WHAT YOU SHOULD DO: The answer must be every line of the records below that contains the word "sulfide", copied out.

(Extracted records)
※
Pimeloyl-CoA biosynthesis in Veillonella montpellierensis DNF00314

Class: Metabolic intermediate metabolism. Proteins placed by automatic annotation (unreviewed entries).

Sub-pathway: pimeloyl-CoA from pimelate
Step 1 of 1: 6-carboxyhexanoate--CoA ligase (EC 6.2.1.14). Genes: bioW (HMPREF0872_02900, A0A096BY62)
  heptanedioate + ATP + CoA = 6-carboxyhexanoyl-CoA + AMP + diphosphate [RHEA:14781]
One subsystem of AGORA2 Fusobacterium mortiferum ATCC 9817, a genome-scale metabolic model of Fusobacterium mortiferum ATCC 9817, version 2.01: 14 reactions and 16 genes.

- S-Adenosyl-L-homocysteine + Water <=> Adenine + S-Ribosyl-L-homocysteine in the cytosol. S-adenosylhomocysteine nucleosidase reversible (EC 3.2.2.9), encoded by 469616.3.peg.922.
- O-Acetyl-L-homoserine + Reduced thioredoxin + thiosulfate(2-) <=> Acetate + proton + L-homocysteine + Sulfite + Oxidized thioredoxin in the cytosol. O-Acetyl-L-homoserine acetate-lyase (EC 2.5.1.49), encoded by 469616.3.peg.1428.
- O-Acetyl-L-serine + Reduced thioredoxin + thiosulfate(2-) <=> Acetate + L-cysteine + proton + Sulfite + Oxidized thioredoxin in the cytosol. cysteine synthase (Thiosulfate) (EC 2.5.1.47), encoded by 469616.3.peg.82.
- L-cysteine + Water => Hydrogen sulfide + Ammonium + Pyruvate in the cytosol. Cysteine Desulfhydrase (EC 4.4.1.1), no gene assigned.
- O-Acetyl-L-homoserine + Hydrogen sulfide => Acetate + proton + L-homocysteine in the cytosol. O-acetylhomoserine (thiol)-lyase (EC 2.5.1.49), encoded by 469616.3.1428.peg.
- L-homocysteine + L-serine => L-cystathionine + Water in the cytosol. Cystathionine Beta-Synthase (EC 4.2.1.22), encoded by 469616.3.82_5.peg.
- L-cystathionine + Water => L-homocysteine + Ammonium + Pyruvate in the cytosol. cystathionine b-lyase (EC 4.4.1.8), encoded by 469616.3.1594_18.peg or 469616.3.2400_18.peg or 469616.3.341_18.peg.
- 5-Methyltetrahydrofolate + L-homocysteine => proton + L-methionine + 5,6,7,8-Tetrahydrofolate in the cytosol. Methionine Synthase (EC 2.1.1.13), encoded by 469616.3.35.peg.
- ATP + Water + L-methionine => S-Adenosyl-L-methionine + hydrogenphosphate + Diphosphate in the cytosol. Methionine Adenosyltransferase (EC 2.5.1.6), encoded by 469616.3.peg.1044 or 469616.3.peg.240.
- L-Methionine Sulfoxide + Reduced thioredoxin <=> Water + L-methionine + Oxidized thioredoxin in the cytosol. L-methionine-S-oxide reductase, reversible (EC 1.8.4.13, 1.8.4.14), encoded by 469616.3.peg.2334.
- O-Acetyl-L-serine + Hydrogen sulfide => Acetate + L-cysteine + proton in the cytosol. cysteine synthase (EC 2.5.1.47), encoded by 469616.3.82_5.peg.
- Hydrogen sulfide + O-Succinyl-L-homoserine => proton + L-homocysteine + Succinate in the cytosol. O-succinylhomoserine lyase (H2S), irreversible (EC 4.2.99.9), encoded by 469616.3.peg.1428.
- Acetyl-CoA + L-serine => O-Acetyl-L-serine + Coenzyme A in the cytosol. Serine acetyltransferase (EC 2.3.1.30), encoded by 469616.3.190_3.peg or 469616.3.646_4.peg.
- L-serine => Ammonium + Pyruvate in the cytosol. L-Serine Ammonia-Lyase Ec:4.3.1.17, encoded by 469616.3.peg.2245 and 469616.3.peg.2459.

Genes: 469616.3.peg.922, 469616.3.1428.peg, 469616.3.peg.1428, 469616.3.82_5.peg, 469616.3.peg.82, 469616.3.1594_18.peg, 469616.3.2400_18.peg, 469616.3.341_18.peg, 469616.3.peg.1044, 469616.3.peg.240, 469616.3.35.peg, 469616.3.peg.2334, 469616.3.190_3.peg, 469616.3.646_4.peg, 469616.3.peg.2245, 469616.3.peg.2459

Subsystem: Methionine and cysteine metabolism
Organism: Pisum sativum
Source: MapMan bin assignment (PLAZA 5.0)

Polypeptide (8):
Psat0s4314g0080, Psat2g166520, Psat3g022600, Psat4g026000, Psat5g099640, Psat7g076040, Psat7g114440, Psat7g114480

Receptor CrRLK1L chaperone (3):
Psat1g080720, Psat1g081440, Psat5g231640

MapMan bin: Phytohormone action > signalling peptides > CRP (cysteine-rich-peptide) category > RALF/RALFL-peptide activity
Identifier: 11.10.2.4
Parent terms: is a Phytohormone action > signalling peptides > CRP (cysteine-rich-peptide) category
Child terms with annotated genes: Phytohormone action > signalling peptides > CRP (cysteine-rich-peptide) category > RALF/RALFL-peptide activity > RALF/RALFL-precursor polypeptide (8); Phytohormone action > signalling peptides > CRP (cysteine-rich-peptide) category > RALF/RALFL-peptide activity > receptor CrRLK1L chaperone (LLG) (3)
※
YOUR SOLUTION:
- L-cysteine + Water => Hydrogen sulfide + Ammonium + Pyruvate in the cytosol. Cysteine Desulfhydrase (EC 4.4.1.1), no gene assigned.
- O-Acetyl-L-homoserine + Hydrogen sulfide => Acetate + proton + L-homocysteine in the cytosol. O-acetylhomoserine (thiol)-lyase (EC 2.5.1.49), encoded by 469616.3.1428.peg.
- O-Acetyl-L-serine + Hydrogen sulfide => Acetate + L-cysteine + proton in the cytosol. cysteine synthase (EC 2.5.1.47), encoded by 469616.3.82_5.peg.
- Hydrogen sulfide + O-Succinyl-L-homoserine => proton + L-homocysteine + Succinate in the cytosol. O-succinylhomoserine lyase (H2S), irreversible (EC 4.2.99.9), encoded by 469616.3.peg.1428.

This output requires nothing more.